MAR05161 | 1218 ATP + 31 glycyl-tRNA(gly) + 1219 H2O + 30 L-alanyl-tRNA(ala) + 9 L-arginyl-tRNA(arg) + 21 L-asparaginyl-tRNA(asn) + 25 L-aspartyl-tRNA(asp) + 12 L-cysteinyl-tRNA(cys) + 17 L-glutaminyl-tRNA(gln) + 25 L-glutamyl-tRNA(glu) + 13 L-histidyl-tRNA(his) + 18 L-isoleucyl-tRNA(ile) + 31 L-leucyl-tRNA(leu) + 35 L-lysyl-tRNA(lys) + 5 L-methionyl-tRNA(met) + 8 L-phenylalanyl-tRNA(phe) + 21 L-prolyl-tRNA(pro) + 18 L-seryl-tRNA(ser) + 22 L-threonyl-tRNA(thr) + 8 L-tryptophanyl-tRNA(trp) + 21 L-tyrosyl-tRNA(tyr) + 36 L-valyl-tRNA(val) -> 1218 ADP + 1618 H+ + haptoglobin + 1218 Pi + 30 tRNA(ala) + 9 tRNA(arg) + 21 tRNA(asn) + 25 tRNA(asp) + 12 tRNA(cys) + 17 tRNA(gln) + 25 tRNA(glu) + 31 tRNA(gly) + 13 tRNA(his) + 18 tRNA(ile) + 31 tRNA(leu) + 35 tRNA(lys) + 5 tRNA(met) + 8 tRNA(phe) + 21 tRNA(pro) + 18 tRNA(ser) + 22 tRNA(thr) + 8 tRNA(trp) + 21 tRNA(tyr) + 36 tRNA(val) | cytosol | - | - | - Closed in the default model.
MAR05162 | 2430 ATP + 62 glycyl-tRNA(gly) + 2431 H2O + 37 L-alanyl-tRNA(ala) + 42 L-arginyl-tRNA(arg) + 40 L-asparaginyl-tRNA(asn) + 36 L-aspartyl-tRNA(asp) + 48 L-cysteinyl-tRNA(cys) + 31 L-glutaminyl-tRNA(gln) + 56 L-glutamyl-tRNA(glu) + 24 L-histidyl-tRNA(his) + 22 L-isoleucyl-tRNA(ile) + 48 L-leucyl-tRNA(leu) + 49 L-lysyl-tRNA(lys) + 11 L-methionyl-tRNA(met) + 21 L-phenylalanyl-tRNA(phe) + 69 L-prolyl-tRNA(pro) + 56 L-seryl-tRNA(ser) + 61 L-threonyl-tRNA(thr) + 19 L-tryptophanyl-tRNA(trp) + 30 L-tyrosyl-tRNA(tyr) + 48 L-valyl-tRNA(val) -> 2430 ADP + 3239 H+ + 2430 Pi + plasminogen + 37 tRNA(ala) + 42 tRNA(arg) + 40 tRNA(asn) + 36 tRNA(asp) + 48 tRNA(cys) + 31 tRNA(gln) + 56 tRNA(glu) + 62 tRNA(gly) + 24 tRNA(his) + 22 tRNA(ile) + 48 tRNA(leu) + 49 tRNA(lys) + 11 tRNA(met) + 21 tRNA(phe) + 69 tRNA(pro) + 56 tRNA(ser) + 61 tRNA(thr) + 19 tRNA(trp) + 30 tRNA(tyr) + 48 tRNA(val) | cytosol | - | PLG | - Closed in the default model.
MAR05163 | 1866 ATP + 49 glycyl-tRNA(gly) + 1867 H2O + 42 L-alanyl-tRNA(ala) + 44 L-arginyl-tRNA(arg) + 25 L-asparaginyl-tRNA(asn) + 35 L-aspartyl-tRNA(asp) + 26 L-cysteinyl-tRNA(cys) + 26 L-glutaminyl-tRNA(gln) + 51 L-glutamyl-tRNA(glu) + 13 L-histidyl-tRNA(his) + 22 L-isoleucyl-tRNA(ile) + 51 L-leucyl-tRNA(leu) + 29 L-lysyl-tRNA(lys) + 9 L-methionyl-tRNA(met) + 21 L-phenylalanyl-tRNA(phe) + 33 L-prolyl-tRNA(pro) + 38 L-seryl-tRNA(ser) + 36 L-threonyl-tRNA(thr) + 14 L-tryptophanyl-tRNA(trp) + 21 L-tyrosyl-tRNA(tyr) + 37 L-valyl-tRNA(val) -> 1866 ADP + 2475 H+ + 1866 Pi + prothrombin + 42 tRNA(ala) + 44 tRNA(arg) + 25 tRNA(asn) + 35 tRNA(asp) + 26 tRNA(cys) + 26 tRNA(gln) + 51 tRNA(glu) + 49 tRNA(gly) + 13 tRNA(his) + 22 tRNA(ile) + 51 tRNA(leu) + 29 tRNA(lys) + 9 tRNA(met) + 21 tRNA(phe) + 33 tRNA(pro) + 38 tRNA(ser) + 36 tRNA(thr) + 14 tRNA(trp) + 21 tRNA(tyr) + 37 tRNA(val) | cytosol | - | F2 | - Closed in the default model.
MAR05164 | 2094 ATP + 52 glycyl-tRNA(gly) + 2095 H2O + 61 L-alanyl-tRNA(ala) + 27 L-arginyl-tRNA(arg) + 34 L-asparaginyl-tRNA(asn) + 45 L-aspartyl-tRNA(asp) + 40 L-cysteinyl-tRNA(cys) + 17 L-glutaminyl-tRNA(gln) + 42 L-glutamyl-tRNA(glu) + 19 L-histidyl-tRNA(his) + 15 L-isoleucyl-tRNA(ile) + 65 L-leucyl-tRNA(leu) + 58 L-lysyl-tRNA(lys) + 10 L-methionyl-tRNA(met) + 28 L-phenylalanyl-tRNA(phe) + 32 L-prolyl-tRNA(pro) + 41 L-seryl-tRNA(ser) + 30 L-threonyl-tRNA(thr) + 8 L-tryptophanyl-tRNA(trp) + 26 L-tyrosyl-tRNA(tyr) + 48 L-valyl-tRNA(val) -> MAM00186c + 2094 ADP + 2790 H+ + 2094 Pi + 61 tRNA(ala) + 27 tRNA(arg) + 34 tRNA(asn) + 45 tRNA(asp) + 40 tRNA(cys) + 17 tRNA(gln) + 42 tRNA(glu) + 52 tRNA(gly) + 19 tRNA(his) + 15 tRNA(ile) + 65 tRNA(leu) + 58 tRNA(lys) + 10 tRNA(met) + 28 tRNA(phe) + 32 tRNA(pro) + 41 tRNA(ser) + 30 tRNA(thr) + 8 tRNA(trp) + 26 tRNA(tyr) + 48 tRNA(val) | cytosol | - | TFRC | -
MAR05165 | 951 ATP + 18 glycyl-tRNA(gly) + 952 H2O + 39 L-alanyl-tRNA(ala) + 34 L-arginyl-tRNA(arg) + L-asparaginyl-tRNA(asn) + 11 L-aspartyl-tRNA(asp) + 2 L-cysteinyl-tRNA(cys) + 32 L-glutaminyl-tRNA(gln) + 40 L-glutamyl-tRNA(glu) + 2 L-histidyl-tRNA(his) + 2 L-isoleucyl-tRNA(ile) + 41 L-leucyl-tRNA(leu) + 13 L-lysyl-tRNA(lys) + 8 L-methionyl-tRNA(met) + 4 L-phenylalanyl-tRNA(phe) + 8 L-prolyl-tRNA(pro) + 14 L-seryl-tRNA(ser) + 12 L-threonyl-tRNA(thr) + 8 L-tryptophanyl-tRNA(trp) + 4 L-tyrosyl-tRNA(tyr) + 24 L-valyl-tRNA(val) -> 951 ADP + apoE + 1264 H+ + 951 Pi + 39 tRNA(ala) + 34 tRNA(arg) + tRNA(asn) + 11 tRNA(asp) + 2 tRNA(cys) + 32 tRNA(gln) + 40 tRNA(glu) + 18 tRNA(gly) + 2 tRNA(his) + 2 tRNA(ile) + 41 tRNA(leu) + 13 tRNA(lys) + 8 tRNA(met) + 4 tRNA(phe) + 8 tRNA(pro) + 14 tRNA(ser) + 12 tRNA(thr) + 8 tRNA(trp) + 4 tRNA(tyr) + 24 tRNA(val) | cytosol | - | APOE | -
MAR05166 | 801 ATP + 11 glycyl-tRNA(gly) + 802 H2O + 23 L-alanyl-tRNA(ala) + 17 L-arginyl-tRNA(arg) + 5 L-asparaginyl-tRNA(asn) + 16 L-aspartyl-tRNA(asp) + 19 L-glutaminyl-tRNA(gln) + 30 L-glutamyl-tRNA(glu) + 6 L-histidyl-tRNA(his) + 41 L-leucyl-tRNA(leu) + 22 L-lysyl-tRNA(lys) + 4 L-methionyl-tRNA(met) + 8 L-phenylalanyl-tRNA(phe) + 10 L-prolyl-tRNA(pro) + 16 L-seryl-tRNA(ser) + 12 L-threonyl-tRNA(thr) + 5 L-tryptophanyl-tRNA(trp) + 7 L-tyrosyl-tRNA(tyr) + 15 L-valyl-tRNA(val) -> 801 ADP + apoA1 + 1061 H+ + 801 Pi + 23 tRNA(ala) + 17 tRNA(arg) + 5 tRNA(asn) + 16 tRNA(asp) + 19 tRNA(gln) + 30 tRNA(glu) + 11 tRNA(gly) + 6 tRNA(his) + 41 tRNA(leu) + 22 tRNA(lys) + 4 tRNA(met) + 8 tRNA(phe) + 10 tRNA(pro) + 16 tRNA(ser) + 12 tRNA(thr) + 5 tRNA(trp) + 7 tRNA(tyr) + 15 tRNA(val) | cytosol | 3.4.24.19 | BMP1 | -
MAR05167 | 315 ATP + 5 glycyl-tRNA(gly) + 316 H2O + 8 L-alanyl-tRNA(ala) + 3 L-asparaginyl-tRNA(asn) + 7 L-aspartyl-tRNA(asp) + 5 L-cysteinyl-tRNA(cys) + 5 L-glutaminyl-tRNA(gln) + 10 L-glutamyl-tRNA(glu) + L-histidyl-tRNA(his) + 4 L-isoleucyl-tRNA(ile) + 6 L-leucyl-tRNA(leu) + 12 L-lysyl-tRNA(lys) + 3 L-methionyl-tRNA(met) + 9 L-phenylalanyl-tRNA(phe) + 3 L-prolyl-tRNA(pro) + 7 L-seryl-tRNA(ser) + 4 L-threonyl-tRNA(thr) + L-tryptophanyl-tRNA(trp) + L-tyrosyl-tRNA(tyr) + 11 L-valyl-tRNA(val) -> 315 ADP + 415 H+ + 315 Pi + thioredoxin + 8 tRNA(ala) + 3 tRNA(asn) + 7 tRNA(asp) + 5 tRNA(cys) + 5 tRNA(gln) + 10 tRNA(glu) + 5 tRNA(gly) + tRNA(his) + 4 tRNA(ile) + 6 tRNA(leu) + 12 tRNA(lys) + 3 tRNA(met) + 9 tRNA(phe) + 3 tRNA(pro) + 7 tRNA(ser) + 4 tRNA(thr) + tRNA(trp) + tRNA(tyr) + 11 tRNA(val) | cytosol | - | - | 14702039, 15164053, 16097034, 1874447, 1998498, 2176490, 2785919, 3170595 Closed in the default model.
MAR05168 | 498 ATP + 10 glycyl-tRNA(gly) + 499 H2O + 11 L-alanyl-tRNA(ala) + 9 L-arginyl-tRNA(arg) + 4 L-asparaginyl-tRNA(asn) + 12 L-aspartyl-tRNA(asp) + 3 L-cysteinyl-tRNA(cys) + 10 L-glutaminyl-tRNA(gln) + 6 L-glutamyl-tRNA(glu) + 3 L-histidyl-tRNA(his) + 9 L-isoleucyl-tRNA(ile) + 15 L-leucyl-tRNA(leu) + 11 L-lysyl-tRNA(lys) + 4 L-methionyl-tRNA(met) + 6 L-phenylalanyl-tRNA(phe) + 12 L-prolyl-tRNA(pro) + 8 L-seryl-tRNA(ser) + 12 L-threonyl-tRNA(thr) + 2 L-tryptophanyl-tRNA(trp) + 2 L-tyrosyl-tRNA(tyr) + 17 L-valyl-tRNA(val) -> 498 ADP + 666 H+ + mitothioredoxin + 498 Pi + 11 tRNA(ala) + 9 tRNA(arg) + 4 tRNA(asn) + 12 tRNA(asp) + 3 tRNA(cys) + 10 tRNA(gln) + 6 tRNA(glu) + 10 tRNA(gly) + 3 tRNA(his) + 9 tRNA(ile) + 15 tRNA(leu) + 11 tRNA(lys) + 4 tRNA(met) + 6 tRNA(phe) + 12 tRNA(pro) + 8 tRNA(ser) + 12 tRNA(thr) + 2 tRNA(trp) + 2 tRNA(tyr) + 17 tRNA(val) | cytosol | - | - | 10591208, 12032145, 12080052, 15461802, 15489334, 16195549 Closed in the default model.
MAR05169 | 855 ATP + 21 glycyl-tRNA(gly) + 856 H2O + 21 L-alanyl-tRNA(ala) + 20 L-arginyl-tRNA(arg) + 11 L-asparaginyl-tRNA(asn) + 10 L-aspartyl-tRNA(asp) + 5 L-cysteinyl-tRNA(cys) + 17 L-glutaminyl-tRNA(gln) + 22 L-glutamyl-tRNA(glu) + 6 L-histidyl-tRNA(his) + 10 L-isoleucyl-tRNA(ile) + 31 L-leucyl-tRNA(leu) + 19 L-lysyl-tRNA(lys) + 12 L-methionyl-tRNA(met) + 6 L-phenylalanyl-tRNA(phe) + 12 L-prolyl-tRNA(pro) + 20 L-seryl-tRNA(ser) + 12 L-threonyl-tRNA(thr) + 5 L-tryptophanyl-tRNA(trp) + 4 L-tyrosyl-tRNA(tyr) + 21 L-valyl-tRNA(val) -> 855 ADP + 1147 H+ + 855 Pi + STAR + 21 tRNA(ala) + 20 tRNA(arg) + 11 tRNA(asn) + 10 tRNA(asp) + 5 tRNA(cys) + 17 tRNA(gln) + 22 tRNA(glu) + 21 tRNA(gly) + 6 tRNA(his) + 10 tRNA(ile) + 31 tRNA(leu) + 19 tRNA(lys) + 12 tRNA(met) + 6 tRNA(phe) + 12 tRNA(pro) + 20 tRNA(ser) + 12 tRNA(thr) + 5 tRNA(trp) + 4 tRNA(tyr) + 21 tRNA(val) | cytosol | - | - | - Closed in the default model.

◇ ◇ ◇ ◇ ◇ ◇ ◇

### YOUR OBJECTIVE
Please transcribe the records exactly from their first line through the line holding "MAR05162 | 2430", and leave out all others.

### SOLUTION FOR THIS TASK
MAR05161 | 1218 ATP + 31 glycyl-tRNA(gly) + 1219 H2O + 30 L-alanyl-tRNA(ala) + 9 L-arginyl-tRNA(arg) + 21 L-asparaginyl-tRNA(asn) + 25 L-aspartyl-tRNA(asp) + 12 L-cysteinyl-tRNA(cys) + 17 L-glutaminyl-tRNA(gln) + 25 L-glutamyl-tRNA(glu) + 13 L-histidyl-tRNA(his) + 18 L-isoleucyl-tRNA(ile) + 31 L-leucyl-tRNA(leu) + 35 L-lysyl-tRNA(lys) + 5 L-methionyl-tRNA(met) + 8 L-phenylalanyl-tRNA(phe) + 21 L-prolyl-tRNA(pro) + 18 L-seryl-tRNA(ser) + 22 L-threonyl-tRNA(thr) + 8 L-tryptophanyl-tRNA(trp) + 21 L-tyrosyl-tRNA(tyr) + 36 L-valyl-tRNA(val) -> 1218 ADP + 1618 H+ + haptoglobin + 1218 Pi + 30 tRNA(ala) + 9 tRNA(arg) + 21 tRNA(asn) + 25 tRNA(asp) + 12 tRNA(cys) + 17 tRNA(gln) + 25 tRNA(glu) + 31 tRNA(gly) + 13 tRNA(his) + 18 tRNA(ile) + 31 tRNA(leu) + 35 tRNA(lys) + 5 tRNA(met) + 8 tRNA(phe) + 21 tRNA(pro) + 18 tRNA(ser) + 22 tRNA(thr) + 8 tRNA(trp) + 21 tRNA(tyr) + 36 tRNA(val) | cytosol | - | - | - Closed in the default model.
MAR05162 | 2430 ATP + 62 glycyl-tRNA(gly) + 2431 H2O + 37 L-alanyl-tRNA(ala) + 42 L-arginyl-tRNA(arg) + 40 L-asparaginyl-tRNA(asn) + 36 L-aspartyl-tRNA(asp) + 48 L-cysteinyl-tRNA(cys) + 31 L-glutaminyl-tRNA(gln) + 56 L-glutamyl-tRNA(glu) + 24 L-histidyl-tRNA(his) + 22 L-isoleucyl-tRNA(ile) + 48 L-leucyl-tRNA(leu) + 49 L-lysyl-tRNA(lys) + 11 L-methionyl-tRNA(met) + 21 L-phenylalanyl-tRNA(phe) + 69 L-prolyl-tRNA(pro) + 56 L-seryl-tRNA(ser) + 61 L-threonyl-tRNA(thr) + 19 L-tryptophanyl-tRNA(trp) + 30 L-tyrosyl-tRNA(tyr) + 48 L-valyl-tRNA(val) -> 2430 ADP + 3239 H+ + 2430 Pi + plasminogen + 37 tRNA(ala) + 42 tRNA(arg) + 40 tRNA(asn) + 36 tRNA(asp) + 48 tRNA(cys) + 31 tRNA(gln) + 56 tRNA(glu) + 62 tRNA(gly) + 24 tRNA(his) + 22 tRNA(ile) + 48 tRNA(leu) + 49 tRNA(lys) + 11 tRNA(met) + 21 tRNA(phe) + 69 tRNA(pro) + 56 tRNA(ser) + 61 tRNA(thr) + 19 tRNA(trp) + 30 tRNA(tyr) + 48 tRNA(val) | cytosol | - | PLG | - Closed in the default model.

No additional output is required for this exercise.